- [Records shown]:
Segment Open
Set: GOCC_SARCOPLASM
Species: Homo sapiens
Database: MSigDB 2026.2.Hs, GO cellular component
Description: sarcoplasm
Exact source: GO:0016528

Members (87):
- CASQ2 (calsequestrin 2)
- JPH1 (junctophilin 1)
- ITPR3 (inositol 1,4,5-trisphosphate receptor type 3)
- FABP3 (fatty acid binding protein 3)
- REEP5 (receptor accessory protein 5)
- CALU (calumenin)
- JPH3 (junctophilin 3)
- HSP90B1 (heat shock protein 90 beta family member 1)
- ANK3 (ankyrin 3)
- KLHL41 (kelch like family member 41)
- STRIT1 (small transmembrane regulator of ion transport 1)
- XDH (xanthine dehydrogenase)
- CCDC78 (coiled-coil domain containing 78)
- RTN2 (reticulon 2)
- CMYA5 (cardiomyopathy associated 5)
- THBS1 (thrombospondin 1)
- POMT1 (protein O-mannosyltransferase 1)
- HABP4 (hyaluronan binding protein 4)
- P3H2 (prolyl 3-hydroxylase 2)
- ASPH (aspartate beta-hydroxylase)
- FKBP1B (FKBP prolyl isomerase 1B)
- CACNA2D1 (calcium voltage-gated channel auxiliary subunit alpha2delta 1)
- SYNE2 (spectrin repeat containing nuclear envelope protein 2)
- STIM1 (stromal interaction molecule 1)
- ATP2A3 (ATPase sarcoplasmic/endoplasmic reticulum Ca2+ transporting 3)
- GSTM2 (glutathione S-transferase mu 2)
- SRI (sorcin)
- SLC2A4 (solute carrier family 2 member 4)
- CLEC18B (C-type lectin domain family 18 member B)
- ITPR1 (inositol 1,4,5-trisphosphate receptor type 1)
- ITPR2 (inositol 1,4,5-trisphosphate receptor type 2)
- ANK1 (ankyrin 1)
- TRDN (triadin)
- MRLN (myoregulin)
- MANF (mesencephalic astrocyte derived neurotrophic factor)
- GSN (gelsolin)
- JSRP1 (junctional sarcoplasmic reticulum protein 1)
- H6PD (hexose-6-phosphate dehydrogenase/glucose 1-dehydrogenase)
- AKAP6 (A-kinase anchoring protein 6)
- PLEC (plectin)
- NOS1AP (nitric oxide synthase 1 adaptor protein)
- CAMK2B (calcium/calmodulin dependent protein kinase II beta)
- OPRK1 (opioid receptor kappa 1)
- HAX1 (HCLS1 associated protein X-1)
- NOL3 (nucleolar protein 3)
- BAG5 (BAG cochaperone 5)
- CAMK2G (calcium/calmodulin dependent protein kinase II gamma)
- MB (myoglobin)
- SRL (sarcalumenin)
- ART1 (ADP-ribosyltransferase 1)
- JPH4 (junctophilin 4)
- SLC30A7 (solute carrier family 30 member 7)
- RASD1 (ras related dexamethasone induced 1)
- CAMK2D (calcium/calmodulin dependent protein kinase II delta)
- ATP2A2 (ATPase sarcoplasmic/endoplasmic reticulum Ca2+ transporting 2)
- NOS1 (nitric oxide synthase 1)
- MTMR12 (myotubularin related protein 12)
- HRC (histidine rich calcium binding protein)
- FSD2 (fibronectin type III and SPRY domain containing 2)
- ATP2A1 (ATPase sarcoplasmic/endoplasmic reticulum Ca2+ transporting 1)
- TMEM38B (transmembrane protein 38B)
- FLNC (filamin C)
- AGL (amylo-alpha-1,6-glucosidase and 4-alpha-glucanotransferase)
- CALR (calreticulin)
- PLN (phospholamban)
- FKBP1A (FKBP prolyl isomerase 1A)
- SLC8A3 (solute carrier family 8 member A3)
- DMPK (DM1 protein kinase)
- COL6A1 (collagen type VI alpha 1 chain)
- IRAG1 (inositol 1,4,5-triphosphate receptor associated 1)
- SLN (sarcolipin)
- FKBP1C (FKBP prolyl isomerase family member 1C)
- THBS4 (thrombospondin 4)
- CASQ1 (calsequestrin 1)
- TMEM109 (transmembrane protein 109)
- RYR2 (ryanodine receptor 2)
- RYR1 (ryanodine receptor 1)
- RYR3 (ryanodine receptor 3)
- SYNE1 (spectrin repeat containing nuclear envelope protein 1)
- S100A1 (S100 calcium binding protein A1)
- MEF2C (myocyte enhancer factor 2C)
- TMEM38A (transmembrane protein 38A)
- JPH2 (junctophilin 2)
- CHERP (calcium homeostasis endoplasmic reticulum protein)
- DHRS7C (dehydrogenase/reductase 7C)
- SPOCK1 (SPARC (osteonectin), cwcv and kazal like domains proteoglycan 1)
- SGCD (sarcoglycan delta)
Compound: Ziprasidone hydrochloride
Species: Homo sapiens
Database: DSigDB
Evidence: text mining of abstracts

Genes named with it (7):
- HTR4 (5-hydroxytryptamine receptor 4): PMID 21109614, 22592505, 23473811, 19164500, 24158007, 19931306
- LEP (leptin): PMID 21049217, 23131879, 23503976, 19931306, 22809901
- CYP2C8 (cytochrome P450 family 2 subfamily C member 8): PMID 23277250, 20830317, 24170642, 21034370, 24206391
- PRL (prolactin): PMID 22447799, 22426471, 23074699, 23417515, 23727135, 20502130
- NNT (nicotinamide nucleotide transhydrogenase): PMID 20586686, 20238348, 21249678, 20091599, 23055416, 21069690
- INS (insulin): PMID 22926006, 22182455, 24568177, 23645236, 18703666, 24666104
- DDR2 (discoidin domain receptor tyrosine kinase 2): PMID 23295003, 23456734, 24158007, 20210726, 21977338, 23237061
Organism: Homo sapiens
Source: Gene Ontology annotations
Aspect: molecular function
Evidence codes: EXP inferred from experiment; IEA electronic annotation

Genes annotated directly (2):
- PCYOX1 (prenylcysteine oxidase 1): enables, EXP PMID:10585463; EXP PMID:11078725; EXP PMID:12186880; IEA
- PCYOX1L (prenylcysteine oxidase 1 like): enables, IEA

GO term: farnesylcysteine lyase activity
Catalysis of the reaction: S-[(2E,6E)-farnesyl]-L-cysteine + O2 + H2O = (2-trans,6-trans)-farnesal + L-cysteine + H2O2.
Identifier: GO:0102149
Parent terms: is a prenylcysteine oxidase activity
Segment Closed
Scan the listing above, and wherever a line holds the string "prolyl", copy that line.

- [Solved exercise]:
- P3H2 (prolyl 3-hydroxylase 2)
- FKBP1B (FKBP prolyl isomerase 1B)
- FKBP1A (FKBP prolyl isomerase 1A)
- FKBP1C (FKBP prolyl isomerase family member 1C)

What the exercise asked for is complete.